LISTED RECORDS section start
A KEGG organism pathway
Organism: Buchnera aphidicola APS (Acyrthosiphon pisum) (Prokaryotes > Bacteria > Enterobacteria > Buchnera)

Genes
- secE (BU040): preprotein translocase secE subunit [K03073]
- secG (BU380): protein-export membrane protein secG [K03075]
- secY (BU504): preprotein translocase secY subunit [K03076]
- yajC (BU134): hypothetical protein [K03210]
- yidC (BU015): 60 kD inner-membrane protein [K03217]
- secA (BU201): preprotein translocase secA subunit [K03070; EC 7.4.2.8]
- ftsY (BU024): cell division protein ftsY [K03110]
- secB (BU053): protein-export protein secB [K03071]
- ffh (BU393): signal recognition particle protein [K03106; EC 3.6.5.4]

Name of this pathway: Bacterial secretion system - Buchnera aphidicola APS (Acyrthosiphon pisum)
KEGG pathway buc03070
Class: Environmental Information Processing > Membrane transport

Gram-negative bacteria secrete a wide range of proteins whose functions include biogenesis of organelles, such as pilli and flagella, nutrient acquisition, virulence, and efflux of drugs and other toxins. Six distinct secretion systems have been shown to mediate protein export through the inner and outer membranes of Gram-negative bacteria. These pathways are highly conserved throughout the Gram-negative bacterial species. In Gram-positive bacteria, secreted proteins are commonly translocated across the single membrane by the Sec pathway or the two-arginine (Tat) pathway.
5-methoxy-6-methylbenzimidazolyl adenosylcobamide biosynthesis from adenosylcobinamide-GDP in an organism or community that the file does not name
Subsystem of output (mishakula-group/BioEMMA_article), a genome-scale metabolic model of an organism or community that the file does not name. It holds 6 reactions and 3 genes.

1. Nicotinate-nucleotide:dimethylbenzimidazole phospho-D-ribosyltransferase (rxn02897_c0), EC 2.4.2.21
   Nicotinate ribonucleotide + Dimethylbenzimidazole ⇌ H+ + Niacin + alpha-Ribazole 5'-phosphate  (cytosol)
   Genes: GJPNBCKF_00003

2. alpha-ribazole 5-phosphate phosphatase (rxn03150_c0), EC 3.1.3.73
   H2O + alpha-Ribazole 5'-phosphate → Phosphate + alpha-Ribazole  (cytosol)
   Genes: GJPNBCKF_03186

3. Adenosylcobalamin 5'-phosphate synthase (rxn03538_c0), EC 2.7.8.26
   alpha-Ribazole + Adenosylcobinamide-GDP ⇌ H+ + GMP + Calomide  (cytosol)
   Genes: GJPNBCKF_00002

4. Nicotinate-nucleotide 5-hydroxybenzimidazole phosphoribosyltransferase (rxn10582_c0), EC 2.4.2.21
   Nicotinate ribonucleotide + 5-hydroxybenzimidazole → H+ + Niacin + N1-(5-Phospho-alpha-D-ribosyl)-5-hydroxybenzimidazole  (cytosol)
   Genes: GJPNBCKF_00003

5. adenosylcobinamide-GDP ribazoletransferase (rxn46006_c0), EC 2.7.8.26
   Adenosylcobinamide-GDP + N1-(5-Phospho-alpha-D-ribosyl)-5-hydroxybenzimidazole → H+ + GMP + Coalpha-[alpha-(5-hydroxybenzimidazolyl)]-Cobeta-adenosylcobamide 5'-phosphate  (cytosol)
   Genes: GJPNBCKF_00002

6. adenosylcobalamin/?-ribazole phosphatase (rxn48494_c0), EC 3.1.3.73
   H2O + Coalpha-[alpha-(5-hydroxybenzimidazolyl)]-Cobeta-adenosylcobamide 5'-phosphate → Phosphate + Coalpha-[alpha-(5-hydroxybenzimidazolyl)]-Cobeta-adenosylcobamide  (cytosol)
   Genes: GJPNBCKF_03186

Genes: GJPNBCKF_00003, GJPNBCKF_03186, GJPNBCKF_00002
LISTED RECORDS section end
TASK DESCRIPTION
Reproduce the lines above, beginning at the line with "- secG (BU380): protein-export" and stopping after the line with "Class: Environmental Information", exactly as they are.

YOUR SOLUTION
- secG (BU380): protein-export membrane protein secG [K03075]
- secY (BU504): preprotein translocase secY subunit [K03076]
- yajC (BU134): hypothetical protein [K03210]
- yidC (BU015): 60 kD inner-membrane protein [K03217]
- secA (BU201): preprotein translocase secA subunit [K03070; EC 7.4.2.8]
- ftsY (BU024): cell division protein ftsY [K03110]
- secB (BU053): protein-export protein secB [K03071]
- ffh (BU393): signal recognition particle protein [K03106; EC 3.6.5.4]

Name of this pathway: Bacterial secretion system - Buchnera aphidicola APS (Acyrthosiphon pisum)
KEGG pathway buc03070
Class: Environmental Information Processing > Membrane transport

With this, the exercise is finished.